More than 30 million early votes have been cast so far in the general election, according to the University of Florida’s Election Lab.
Nearly 15 million of those ballots were cast in person, data from the lab showed.
Of those who have voted by party registration in certain states, 40.8 percent or nearly 6.7 million people were Democrats, compared to 35.8 percent or about 5.8 million who were Republicans, the data revealed.
Female voters outpaced male voters by more than 10 percentage points, 54.2 percent to 43.9 percent, in Colorado, Georgia, Idaho, Michigan, North Carolina and Virginia, according to the lab’s data.
The largest group of voters by age, per the data, were voters over 65 years old. They made up 45.6 percent of the arly ballots in Colorado, Delaware, Georgia, Idaho, Iowa, Michigan, North Carolina, Pennsylvania and Virginia.
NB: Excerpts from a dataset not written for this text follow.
Organism: Homo sapiens
Source: miEAA, GO Annotations indirect mature

microRNAs (324):
hsa-miR-3940-3p, hsa-miR-6778-3p, hsa-miR-150-5p, hsa-miR-4524a-3p, hsa-miR-335-5p, hsa-miR-548aw, hsa-miR-15b-5p, hsa-miR-4441, hsa-miR-9-5p, hsa-miR-17-5p, hsa-miR-670-5p, hsa-miR-503-5p, hsa-miR-29a-3p, hsa-miR-142-5p, hsa-miR-6509-3p, hsa-miR-557, hsa-miR-4735-5p, hsa-miR-5590-3p, hsa-miR-3198, hsa-miR-603, hsa-miR-5692a, hsa-miR-1299, hsa-miR-765, hsa-miR-875-3p, hsa-miR-7106-5p,
hsa-miR-3688-3p, hsa-miR-6769b-5p, hsa-miR-95-5p, hsa-miR-377-3p, hsa-miR-4438, hsa-miR-26b-5p, hsa-miR-3606-5p, hsa-miR-6124, hsa-miR-7155-5p, hsa-miR-6870-3p, hsa-miR-6749-3p, hsa-miR-567, hsa-miR-429, hsa-miR-3150b-3p, hsa-miR-8055, hsa-miR-369-3p, hsa-miR-29b-3p, hsa-miR-218-2-3p, hsa-miR-25-3p, hsa-miR-4755-5p, hsa-miR-3941, hsa-miR-520d-5p, hsa-miR-106b-5p, hsa-miR-3909, hsa-miR-1-5p,
hsa-miR-30e-3p, hsa-miR-424-5p, hsa-miR-122b-5p, hsa-miR-4279, hsa-miR-16-1-3p, hsa-miR-4740-3p, hsa-miR-5692c, hsa-miR-548as-3p, hsa-miR-548z, hsa-miR-6780a-3p, hsa-miR-4775, hsa-miR-6769b-3p, hsa-miR-4483, hsa-miR-6838-5p, hsa-miR-548ay-3p, hsa-miR-199a-3p, hsa-miR-6855-5p, hsa-miR-3613-3p, hsa-miR-598-5p, hsa-miR-6852-3p, hsa-miR-199a-5p, hsa-miR-218-5p, hsa-miR-1208, hsa-miR-495-3p, hsa-miR-1250-3p,
hsa-miR-193b-5p, hsa-miR-186-5p, hsa-miR-524-5p, hsa-miR-324-5p, hsa-miR-1909-3p, hsa-miR-34a-5p, hsa-miR-372-3p, hsa-miR-219a-5p, hsa-miR-211-5p, hsa-miR-141-5p, hsa-miR-6745, hsa-miR-4444, hsa-miR-181c-3p, hsa-miR-1287-5p, hsa-miR-6825-5p, hsa-miR-3140-3p, hsa-miR-7-2-3p, hsa-miR-3692-5p, hsa-miR-497-5p, hsa-miR-942-3p, hsa-miR-876-3p, hsa-miR-3135b, hsa-miR-6875-5p, hsa-miR-548aj-3p, hsa-miR-4497,
hsa-miR-362-3p, hsa-miR-6756-5p, hsa-miR-548aa, hsa-miR-548ap-3p, hsa-miR-718, hsa-miR-4277, hsa-miR-1301-3p, hsa-miR-3121-3p, hsa-miR-570-3p, hsa-miR-3163, hsa-miR-181a-2-3p, hsa-miR-107, hsa-miR-4668-5p, hsa-miR-6807-5p, hsa-miR-122-3p, hsa-miR-126-5p, hsa-miR-548e-5p, hsa-miR-3148, hsa-miR-18a-3p, hsa-miR-508-3p, hsa-miR-548h-3p, hsa-miR-205-5p, hsa-miR-5584-5p, hsa-miR-7110-3p, hsa-miR-6849-3p,
hsa-miR-1293, hsa-miR-5009-3p, hsa-miR-3126-5p, hsa-miR-4446-5p, hsa-miR-6766-3p, hsa-miR-1245a, hsa-miR-1-3p, hsa-miR-548ae-3p, hsa-miR-3924, hsa-miR-5589-5p, hsa-miR-576-5p, hsa-miR-299-5p, hsa-miR-548x-3p, hsa-miR-6769a-5p, hsa-miR-3170, hsa-miR-509-3-5p, hsa-miR-30d-3p, hsa-miR-584-3p, hsa-miR-548t-3p, hsa-miR-3156-5p, hsa-miR-6748-5p, hsa-miR-211-3p, hsa-miR-204-5p, hsa-miR-181a-5p, hsa-miR-5006-3p,
hsa-miR-451b, hsa-miR-6764-5p, hsa-miR-548ah-3p, hsa-miR-20a-5p, hsa-miR-8485, hsa-miR-4524b-5p, hsa-miR-921, hsa-miR-1205, hsa-miR-8062, hsa-miR-548j-3p, hsa-miR-3179, hsa-miR-423-3p, hsa-miR-149-5p, hsa-miR-6722-3p, hsa-miR-299-3p, hsa-miR-7111-3p, hsa-miR-4309, hsa-miR-3680-3p, hsa-miR-520h, hsa-miR-16-5p, hsa-miR-4726-3p, hsa-miR-3118, hsa-miR-1277-5p, hsa-miR-134-5p, hsa-miR-144-3p,
hsa-miR-4778-3p, hsa-miR-34b-3p, hsa-miR-6871-3p, hsa-miR-4524a-5p, hsa-miR-137-3p, hsa-miR-5692b, hsa-miR-200b-3p, hsa-miR-590-3p, hsa-miR-133a-3p, hsa-miR-330-3p, hsa-miR-6873-3p, hsa-miR-5196-5p, hsa-miR-93-5p, hsa-miR-5193, hsa-miR-29c-3p, hsa-miR-4784, hsa-miR-548bb-3p, hsa-miR-185-5p, hsa-miR-509-5p, hsa-miR-4722-3p, hsa-miR-147a, hsa-miR-4731-5p, hsa-miR-3646, hsa-miR-568, hsa-miR-145-5p,
hsa-miR-125a-5p, hsa-miR-8079, hsa-miR-4418, hsa-miR-2355-3p, hsa-miR-4443, hsa-miR-101-3p, hsa-miR-6881-3p, hsa-miR-873-5p, hsa-miR-4646-3p, hsa-miR-5002-3p, hsa-miR-383-5p, hsa-miR-6793-5p, hsa-miR-5682, hsa-miR-6835-3p, hsa-miR-4270, hsa-miR-6840-3p, hsa-miR-548am-3p, hsa-miR-552-5p, hsa-miR-1289, hsa-miR-125a-3p, hsa-miR-527, hsa-miR-518a-5p, hsa-miR-146a-5p, hsa-miR-374b-5p, hsa-miR-4445-5p,
hsa-miR-6836-5p, hsa-miR-205-3p, hsa-miR-636, hsa-miR-106a-5p, hsa-miR-660-3p, hsa-miR-200c-3p, hsa-miR-374a-5p, hsa-miR-30a-3p, hsa-miR-6885-3p, hsa-miR-6880-5p, hsa-miR-450b-5p, hsa-miR-410-3p, hsa-miR-6883-3p, hsa-miR-153-5p, hsa-miR-582-5p, hsa-miR-302d-3p, hsa-miR-1915-3p, hsa-miR-6128, hsa-miR-4723-3p, hsa-miR-374b-3p, hsa-miR-6504-3p, hsa-miR-126-3p, hsa-miR-4286, hsa-miR-363-5p, hsa-miR-548d-3p,
hsa-miR-7-1-3p, hsa-miR-4747-5p, hsa-miR-92a-3p, hsa-miR-5702, hsa-miR-320a-3p, hsa-miR-3121-5p, hsa-miR-5694, hsa-miR-4646-5p, hsa-miR-504-5p, hsa-miR-181b-5p, hsa-miR-1252-3p, hsa-miR-3662, hsa-miR-507, hsa-miR-4326, hsa-miR-5688, hsa-miR-6759-5p, hsa-miR-582-3p, hsa-miR-7151-3p, hsa-miR-1976, hsa-let-7b-5p, hsa-miR-924, hsa-miR-15a-5p, hsa-miR-3183, hsa-miR-561-3p, hsa-miR-6872-3p,
hsa-miR-1185-2-3p, hsa-miR-4327, hsa-miR-4782-3p, hsa-miR-335-3p, hsa-miR-27a-3p, hsa-miR-195-5p, hsa-miR-646, hsa-miR-548aq-3p, hsa-miR-378a-3p, hsa-miR-4263, hsa-miR-548ac, hsa-miR-329-3p, hsa-miR-6760-3p, hsa-miR-6754-5p, hsa-miR-361-5p, hsa-miR-6882-5p, hsa-miR-21-5p, hsa-miR-7847-3p, hsa-miR-3612, hsa-miR-206, hsa-miR-548at-5p, hsa-miR-203a-3p, hsa-miR-744-5p, hsa-miR-3202, hsa-miR-623,
hsa-miR-548at-3p, hsa-miR-297, hsa-miR-4294, hsa-miR-204-3p, hsa-miR-101-5p, hsa-miR-520g-3p, hsa-miR-6817-3p, hsa-miR-4789-5p, hsa-miR-140-5p, hsa-miR-6875-3p, hsa-miR-6132, hsa-miR-6747-3p, hsa-miR-20b-5p, hsa-miR-6727-3p, hsa-miR-650, hsa-miR-373-3p, hsa-miR-217-5p, hsa-miR-656-3p, hsa-miR-6873-5p, hsa-miR-296-5p, hsa-miR-1207-3p, hsa-miR-4719, hsa-miR-6766-5p, hsa-miR-676-3p

microRNA set: positive regulation of vascular endothelial growth factor signaling pathway (GO:1900748)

Voters aged 41 to 65 years old came in second, accounting for 36.4 percent, the data showed.
Georgia and North Carolina have already had record-setting early voting numbers, as Georgia’s secretary of state said that first-day voting totals were more than double the record and North Carolina’s State Board of Elections announcing just days ago that it surpassed the 1 million ballot mark.
North Carolina has already surged past its 2020 record for the first day of early voting.